• TO DO: Every line from the one with "- ATP + D-fructose-6-phosphate" to the one with "- NADP + Formate", including those two, is to be copied exactly; all other lines of the entries below are left out.
______________________________
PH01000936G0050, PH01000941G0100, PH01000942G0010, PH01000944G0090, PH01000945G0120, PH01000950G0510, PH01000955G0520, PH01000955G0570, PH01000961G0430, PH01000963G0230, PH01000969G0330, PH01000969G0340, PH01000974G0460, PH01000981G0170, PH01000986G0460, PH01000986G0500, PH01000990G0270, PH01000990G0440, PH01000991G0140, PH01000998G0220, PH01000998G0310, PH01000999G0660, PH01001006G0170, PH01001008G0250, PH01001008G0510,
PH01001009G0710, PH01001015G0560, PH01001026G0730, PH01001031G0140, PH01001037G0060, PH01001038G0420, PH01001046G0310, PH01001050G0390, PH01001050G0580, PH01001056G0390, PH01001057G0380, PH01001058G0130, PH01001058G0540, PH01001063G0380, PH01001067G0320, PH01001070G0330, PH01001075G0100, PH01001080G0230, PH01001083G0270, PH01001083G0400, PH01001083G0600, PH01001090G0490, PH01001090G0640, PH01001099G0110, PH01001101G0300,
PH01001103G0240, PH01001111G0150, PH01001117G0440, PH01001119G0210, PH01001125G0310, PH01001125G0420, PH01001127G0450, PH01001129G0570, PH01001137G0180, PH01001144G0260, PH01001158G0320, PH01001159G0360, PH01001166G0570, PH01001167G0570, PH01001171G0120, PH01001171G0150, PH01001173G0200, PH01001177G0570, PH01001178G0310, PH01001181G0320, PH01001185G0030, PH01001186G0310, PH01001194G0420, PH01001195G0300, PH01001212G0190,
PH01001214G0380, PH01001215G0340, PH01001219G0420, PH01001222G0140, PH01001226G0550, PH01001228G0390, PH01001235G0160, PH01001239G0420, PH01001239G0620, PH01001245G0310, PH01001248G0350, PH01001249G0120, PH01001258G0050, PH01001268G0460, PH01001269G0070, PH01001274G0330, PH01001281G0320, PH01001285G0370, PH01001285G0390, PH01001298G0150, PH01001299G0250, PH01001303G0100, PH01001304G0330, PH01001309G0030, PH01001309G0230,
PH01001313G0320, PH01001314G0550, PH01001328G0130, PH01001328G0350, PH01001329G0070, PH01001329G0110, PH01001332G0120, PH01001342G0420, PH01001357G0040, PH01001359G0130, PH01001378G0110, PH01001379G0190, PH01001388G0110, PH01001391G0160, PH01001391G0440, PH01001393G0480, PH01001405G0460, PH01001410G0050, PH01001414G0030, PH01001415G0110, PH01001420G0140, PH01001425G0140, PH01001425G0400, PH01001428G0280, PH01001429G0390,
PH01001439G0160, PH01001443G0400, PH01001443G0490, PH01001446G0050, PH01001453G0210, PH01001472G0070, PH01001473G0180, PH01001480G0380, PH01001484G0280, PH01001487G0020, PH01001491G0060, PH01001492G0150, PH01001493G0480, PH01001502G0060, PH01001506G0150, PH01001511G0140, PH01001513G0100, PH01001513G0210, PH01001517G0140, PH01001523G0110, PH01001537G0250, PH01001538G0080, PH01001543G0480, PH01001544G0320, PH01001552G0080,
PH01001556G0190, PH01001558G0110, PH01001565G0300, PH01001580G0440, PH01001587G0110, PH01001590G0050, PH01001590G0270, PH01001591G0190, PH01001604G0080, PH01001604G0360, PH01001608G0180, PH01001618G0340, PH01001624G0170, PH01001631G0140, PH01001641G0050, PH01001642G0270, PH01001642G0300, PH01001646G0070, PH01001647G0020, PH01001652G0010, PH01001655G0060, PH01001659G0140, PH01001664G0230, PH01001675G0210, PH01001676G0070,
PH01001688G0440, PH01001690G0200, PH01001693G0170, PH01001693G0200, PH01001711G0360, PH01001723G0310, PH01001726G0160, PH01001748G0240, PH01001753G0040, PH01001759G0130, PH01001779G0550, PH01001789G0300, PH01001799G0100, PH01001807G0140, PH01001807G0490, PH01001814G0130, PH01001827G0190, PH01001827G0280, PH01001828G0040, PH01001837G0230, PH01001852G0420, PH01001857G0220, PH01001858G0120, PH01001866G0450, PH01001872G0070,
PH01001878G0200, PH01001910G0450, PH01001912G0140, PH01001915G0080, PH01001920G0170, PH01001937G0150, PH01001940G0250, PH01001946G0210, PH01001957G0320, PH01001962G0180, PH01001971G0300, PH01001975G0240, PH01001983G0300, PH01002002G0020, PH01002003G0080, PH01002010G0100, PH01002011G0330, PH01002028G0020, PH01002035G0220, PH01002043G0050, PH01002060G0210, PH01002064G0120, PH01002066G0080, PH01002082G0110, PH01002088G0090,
______________________________
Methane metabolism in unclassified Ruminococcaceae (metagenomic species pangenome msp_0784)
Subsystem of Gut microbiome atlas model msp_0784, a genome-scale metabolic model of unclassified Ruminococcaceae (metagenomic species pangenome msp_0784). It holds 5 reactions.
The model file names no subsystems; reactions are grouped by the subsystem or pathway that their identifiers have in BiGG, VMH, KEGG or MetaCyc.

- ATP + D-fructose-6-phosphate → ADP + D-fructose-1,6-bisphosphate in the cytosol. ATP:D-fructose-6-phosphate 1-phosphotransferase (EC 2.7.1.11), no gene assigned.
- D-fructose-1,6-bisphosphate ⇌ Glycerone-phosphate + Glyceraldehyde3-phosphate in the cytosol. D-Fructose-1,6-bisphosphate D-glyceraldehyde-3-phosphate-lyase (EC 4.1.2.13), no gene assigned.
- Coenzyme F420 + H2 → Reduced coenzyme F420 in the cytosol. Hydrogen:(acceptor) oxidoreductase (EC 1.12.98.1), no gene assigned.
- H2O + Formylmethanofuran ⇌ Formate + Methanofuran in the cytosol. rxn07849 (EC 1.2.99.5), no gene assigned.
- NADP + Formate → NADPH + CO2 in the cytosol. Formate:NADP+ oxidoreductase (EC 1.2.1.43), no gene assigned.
______________________________
• ANSWER AREA:
- ATP + D-fructose-6-phosphate → ADP + D-fructose-1,6-bisphosphate in the cytosol. ATP:D-fructose-6-phosphate 1-phosphotransferase (EC 2.7.1.11), no gene assigned.
- D-fructose-1,6-bisphosphate ⇌ Glycerone-phosphate + Glyceraldehyde3-phosphate in the cytosol. D-Fructose-1,6-bisphosphate D-glyceraldehyde-3-phosphate-lyase (EC 4.1.2.13), no gene assigned.
- Coenzyme F420 + H2 → Reduced coenzyme F420 in the cytosol. Hydrogen:(acceptor) oxidoreductase (EC 1.12.98.1), no gene assigned.
- H2O + Formylmethanofuran ⇌ Formate + Methanofuran in the cytosol. rxn07849 (EC 1.2.99.5), no gene assigned.
- NADP + Formate → NADPH + CO2 in the cytosol. Formate:NADP+ oxidoreductase (EC 1.2.1.43), no gene assigned.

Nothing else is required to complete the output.